***** Extracted information

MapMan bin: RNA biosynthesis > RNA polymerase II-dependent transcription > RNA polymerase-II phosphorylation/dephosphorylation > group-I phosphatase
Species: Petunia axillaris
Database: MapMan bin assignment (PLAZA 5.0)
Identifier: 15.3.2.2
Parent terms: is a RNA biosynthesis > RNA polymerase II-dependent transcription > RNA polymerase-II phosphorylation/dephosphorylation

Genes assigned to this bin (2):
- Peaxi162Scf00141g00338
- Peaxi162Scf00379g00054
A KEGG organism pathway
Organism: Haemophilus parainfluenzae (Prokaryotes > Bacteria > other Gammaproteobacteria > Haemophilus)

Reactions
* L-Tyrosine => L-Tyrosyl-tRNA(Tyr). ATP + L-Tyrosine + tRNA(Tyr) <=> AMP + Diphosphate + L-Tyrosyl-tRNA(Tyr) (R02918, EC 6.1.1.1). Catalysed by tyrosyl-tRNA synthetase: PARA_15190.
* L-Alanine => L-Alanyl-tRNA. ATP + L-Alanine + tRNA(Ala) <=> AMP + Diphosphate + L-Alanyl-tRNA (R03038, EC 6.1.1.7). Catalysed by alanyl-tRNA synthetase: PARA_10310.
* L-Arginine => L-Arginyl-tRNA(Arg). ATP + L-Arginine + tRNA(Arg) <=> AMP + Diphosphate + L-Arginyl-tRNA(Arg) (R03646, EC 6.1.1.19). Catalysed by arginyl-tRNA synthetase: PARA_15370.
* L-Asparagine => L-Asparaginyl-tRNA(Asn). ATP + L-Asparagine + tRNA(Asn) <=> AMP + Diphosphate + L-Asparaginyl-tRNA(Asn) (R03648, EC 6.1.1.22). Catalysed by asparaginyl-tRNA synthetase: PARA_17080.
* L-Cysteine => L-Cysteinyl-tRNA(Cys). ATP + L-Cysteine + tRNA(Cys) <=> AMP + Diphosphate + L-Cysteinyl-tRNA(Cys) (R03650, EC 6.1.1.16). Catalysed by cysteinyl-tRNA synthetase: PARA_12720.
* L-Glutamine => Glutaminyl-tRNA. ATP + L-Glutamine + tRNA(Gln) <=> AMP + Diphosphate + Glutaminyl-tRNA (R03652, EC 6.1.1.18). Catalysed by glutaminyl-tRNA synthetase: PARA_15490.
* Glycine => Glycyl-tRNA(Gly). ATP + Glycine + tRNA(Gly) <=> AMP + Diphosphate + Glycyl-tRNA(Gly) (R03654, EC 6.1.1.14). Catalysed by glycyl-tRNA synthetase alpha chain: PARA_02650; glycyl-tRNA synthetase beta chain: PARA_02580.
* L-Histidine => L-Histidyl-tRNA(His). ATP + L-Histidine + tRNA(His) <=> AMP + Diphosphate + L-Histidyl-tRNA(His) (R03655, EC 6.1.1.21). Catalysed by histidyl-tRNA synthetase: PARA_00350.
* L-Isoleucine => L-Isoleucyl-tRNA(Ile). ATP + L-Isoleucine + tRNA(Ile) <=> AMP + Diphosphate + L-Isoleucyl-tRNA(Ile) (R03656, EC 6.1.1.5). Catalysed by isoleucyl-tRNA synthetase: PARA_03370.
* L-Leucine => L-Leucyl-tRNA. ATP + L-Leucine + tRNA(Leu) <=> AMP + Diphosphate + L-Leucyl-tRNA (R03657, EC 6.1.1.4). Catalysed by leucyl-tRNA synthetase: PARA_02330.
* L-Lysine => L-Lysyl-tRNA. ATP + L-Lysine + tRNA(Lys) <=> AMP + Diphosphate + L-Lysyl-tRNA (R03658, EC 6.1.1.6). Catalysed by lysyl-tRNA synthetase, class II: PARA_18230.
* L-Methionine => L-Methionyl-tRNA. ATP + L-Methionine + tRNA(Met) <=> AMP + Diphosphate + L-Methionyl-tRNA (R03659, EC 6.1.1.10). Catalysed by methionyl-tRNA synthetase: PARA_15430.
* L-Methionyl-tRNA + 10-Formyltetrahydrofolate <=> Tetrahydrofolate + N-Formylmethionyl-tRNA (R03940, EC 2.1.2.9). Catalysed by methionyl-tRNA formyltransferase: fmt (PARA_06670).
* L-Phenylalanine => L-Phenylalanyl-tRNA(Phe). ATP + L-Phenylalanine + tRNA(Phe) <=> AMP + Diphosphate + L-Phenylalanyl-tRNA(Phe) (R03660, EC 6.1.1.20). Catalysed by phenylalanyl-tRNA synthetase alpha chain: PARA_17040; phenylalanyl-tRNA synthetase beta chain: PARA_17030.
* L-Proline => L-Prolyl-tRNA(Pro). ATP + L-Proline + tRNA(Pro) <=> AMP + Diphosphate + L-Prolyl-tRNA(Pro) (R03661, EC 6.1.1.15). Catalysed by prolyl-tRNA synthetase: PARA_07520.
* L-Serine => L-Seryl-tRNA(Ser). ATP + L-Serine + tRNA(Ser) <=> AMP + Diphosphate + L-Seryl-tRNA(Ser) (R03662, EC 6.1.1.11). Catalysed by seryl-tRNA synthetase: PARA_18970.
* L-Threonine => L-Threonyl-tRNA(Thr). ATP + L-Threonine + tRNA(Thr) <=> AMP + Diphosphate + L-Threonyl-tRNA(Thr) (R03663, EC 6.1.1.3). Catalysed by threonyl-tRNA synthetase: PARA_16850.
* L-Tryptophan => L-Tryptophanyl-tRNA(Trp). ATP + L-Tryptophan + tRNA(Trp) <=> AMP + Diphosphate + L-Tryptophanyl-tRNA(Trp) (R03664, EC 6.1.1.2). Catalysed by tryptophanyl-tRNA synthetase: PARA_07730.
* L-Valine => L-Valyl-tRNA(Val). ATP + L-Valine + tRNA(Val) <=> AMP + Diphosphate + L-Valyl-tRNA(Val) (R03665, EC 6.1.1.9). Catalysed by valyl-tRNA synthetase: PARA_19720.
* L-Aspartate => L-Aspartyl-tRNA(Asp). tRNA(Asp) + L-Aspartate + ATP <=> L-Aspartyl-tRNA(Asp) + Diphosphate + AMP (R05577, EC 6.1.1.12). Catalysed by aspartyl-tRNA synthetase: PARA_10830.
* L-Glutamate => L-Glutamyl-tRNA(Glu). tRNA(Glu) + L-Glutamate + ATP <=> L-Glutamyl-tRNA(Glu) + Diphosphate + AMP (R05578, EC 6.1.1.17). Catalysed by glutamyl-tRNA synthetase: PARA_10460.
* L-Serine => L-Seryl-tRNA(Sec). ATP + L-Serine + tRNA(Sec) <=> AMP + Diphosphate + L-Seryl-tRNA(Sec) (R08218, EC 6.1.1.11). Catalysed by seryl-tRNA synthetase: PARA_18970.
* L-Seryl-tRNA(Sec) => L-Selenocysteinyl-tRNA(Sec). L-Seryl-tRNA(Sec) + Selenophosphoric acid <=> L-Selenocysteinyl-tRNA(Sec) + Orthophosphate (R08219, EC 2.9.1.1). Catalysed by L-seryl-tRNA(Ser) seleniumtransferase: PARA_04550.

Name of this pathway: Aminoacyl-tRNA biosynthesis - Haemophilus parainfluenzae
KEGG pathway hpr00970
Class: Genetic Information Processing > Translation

**********
***** Extracted information

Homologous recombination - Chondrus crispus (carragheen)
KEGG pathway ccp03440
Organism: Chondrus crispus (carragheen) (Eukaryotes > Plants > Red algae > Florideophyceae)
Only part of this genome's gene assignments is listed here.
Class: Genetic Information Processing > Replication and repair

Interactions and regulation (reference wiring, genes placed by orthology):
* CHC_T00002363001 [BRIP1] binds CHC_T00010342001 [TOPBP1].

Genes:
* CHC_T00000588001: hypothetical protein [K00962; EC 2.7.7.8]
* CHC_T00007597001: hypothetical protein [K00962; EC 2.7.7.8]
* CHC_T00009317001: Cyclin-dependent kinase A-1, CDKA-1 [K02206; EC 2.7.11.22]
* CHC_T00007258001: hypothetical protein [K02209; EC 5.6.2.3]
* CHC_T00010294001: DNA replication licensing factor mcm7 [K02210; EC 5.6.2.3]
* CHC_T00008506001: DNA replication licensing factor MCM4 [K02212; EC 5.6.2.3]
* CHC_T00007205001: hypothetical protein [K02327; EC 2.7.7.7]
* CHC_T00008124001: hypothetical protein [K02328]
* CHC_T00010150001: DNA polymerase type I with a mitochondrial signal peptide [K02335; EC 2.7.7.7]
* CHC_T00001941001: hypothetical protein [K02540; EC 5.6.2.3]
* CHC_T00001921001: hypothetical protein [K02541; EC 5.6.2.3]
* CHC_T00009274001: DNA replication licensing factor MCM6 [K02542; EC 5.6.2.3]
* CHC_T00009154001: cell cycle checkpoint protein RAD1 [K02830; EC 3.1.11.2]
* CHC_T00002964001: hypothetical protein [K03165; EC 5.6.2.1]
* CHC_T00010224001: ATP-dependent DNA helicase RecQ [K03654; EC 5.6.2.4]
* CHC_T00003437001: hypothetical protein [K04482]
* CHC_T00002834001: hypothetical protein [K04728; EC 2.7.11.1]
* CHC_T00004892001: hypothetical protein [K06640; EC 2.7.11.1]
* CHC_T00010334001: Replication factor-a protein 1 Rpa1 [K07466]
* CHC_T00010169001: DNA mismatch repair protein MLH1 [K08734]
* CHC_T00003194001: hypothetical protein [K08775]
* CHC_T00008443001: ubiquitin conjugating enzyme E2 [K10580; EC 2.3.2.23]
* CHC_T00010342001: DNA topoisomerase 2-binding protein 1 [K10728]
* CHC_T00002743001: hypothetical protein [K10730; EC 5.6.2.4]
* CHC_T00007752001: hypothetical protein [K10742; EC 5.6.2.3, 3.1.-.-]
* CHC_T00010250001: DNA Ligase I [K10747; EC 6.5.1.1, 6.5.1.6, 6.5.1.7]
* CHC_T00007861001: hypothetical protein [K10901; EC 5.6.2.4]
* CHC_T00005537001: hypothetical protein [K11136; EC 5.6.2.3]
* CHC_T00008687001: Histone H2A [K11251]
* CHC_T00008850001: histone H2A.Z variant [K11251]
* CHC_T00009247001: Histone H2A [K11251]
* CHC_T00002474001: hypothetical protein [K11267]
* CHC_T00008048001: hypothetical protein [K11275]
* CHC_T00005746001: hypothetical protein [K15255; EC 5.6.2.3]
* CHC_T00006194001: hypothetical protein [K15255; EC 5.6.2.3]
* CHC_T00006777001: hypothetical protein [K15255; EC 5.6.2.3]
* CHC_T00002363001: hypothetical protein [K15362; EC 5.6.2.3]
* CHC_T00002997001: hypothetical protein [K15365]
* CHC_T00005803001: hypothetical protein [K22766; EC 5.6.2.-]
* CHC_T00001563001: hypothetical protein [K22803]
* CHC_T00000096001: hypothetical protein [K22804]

**********
***** Extracted information

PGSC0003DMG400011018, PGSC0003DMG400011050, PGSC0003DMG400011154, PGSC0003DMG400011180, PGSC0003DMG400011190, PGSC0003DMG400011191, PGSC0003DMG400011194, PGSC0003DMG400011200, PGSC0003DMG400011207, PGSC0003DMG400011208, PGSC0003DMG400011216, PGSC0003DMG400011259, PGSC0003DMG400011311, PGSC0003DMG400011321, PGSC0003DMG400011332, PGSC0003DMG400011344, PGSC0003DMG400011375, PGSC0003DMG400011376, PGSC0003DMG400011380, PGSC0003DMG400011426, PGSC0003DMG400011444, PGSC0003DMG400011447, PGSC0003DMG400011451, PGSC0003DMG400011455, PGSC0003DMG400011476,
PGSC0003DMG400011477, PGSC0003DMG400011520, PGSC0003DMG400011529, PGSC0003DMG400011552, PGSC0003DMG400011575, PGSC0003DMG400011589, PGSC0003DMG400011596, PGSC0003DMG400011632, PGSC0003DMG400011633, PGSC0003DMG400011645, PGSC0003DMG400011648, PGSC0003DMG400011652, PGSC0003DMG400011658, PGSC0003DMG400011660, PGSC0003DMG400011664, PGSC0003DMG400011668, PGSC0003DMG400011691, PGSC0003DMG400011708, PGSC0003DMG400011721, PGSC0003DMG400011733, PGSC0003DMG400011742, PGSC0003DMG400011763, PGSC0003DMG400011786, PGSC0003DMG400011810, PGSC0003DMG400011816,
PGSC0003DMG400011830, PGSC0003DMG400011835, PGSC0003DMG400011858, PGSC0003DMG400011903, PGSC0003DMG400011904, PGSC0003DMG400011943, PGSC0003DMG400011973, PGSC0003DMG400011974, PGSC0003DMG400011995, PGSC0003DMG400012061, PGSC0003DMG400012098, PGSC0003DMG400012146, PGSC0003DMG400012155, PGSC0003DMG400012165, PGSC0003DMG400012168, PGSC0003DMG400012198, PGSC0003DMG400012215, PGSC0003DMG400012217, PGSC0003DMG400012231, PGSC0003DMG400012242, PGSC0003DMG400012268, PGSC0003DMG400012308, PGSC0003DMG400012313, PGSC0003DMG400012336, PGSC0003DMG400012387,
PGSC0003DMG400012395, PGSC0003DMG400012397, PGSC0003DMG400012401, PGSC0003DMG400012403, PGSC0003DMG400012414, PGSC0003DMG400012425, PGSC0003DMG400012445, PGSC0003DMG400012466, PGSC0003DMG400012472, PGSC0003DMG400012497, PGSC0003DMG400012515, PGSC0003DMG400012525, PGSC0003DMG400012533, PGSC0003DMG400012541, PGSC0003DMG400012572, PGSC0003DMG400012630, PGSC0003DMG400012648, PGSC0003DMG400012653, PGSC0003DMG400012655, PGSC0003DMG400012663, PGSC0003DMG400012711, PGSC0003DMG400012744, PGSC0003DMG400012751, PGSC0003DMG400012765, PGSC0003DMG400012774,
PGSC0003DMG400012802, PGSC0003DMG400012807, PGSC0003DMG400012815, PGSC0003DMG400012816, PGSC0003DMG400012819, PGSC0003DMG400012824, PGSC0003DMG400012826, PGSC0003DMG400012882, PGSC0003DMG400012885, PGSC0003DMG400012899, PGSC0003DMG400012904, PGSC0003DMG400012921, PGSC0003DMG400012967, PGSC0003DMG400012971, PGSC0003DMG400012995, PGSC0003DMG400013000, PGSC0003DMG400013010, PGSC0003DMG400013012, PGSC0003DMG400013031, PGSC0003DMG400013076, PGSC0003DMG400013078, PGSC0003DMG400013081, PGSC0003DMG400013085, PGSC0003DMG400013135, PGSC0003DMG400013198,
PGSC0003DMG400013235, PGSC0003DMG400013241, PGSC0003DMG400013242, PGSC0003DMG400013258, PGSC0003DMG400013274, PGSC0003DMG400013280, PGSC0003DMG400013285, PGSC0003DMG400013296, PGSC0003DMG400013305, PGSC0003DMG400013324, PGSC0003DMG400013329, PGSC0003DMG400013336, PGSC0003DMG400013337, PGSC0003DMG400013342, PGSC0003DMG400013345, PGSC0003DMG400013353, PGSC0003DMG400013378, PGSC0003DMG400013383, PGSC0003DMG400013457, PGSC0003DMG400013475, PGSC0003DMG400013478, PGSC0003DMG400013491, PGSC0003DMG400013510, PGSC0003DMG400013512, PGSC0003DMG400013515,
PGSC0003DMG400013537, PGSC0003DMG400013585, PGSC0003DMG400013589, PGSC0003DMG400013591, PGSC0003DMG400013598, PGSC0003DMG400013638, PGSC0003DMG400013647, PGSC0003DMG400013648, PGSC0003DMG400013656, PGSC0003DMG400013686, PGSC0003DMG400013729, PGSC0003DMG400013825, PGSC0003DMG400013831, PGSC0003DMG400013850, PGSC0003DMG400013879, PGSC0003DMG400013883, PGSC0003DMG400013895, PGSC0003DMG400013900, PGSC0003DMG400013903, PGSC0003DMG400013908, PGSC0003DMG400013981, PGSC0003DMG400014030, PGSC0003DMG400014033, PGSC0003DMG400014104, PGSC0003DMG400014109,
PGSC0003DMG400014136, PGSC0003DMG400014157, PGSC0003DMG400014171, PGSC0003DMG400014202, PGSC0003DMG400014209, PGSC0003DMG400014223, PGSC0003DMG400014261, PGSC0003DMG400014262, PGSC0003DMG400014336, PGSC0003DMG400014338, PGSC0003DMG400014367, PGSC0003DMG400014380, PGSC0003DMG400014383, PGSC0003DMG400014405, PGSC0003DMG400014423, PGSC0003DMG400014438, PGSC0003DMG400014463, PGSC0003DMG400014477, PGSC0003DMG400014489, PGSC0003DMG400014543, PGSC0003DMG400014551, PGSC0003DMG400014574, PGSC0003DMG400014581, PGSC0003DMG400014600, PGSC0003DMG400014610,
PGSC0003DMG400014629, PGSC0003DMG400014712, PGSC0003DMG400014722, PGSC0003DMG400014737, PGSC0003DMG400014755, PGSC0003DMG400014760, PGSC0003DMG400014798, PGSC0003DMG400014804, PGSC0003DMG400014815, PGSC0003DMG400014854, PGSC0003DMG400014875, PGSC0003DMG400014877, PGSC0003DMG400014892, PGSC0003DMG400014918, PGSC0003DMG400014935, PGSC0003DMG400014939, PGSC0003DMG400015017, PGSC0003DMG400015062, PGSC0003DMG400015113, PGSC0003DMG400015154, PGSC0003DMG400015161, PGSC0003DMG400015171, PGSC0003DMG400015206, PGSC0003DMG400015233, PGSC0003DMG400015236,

**********

# Work instruction:
Please reproduce the lines from the line with "protein MLH1 [K08734]" to the line with "[K10730; EC 5.6.2.4]", both ends included, exactly as they appear above.

# Answer box:
* CHC_T00010169001: DNA mismatch repair protein MLH1 [K08734]
* CHC_T00003194001: hypothetical protein [K08775]
* CHC_T00008443001: ubiquitin conjugating enzyme E2 [K10580; EC 2.3.2.23]
* CHC_T00010342001: DNA topoisomerase 2-binding protein 1 [K10728]
* CHC_T00002743001: hypothetical protein [K10730; EC 5.6.2.4]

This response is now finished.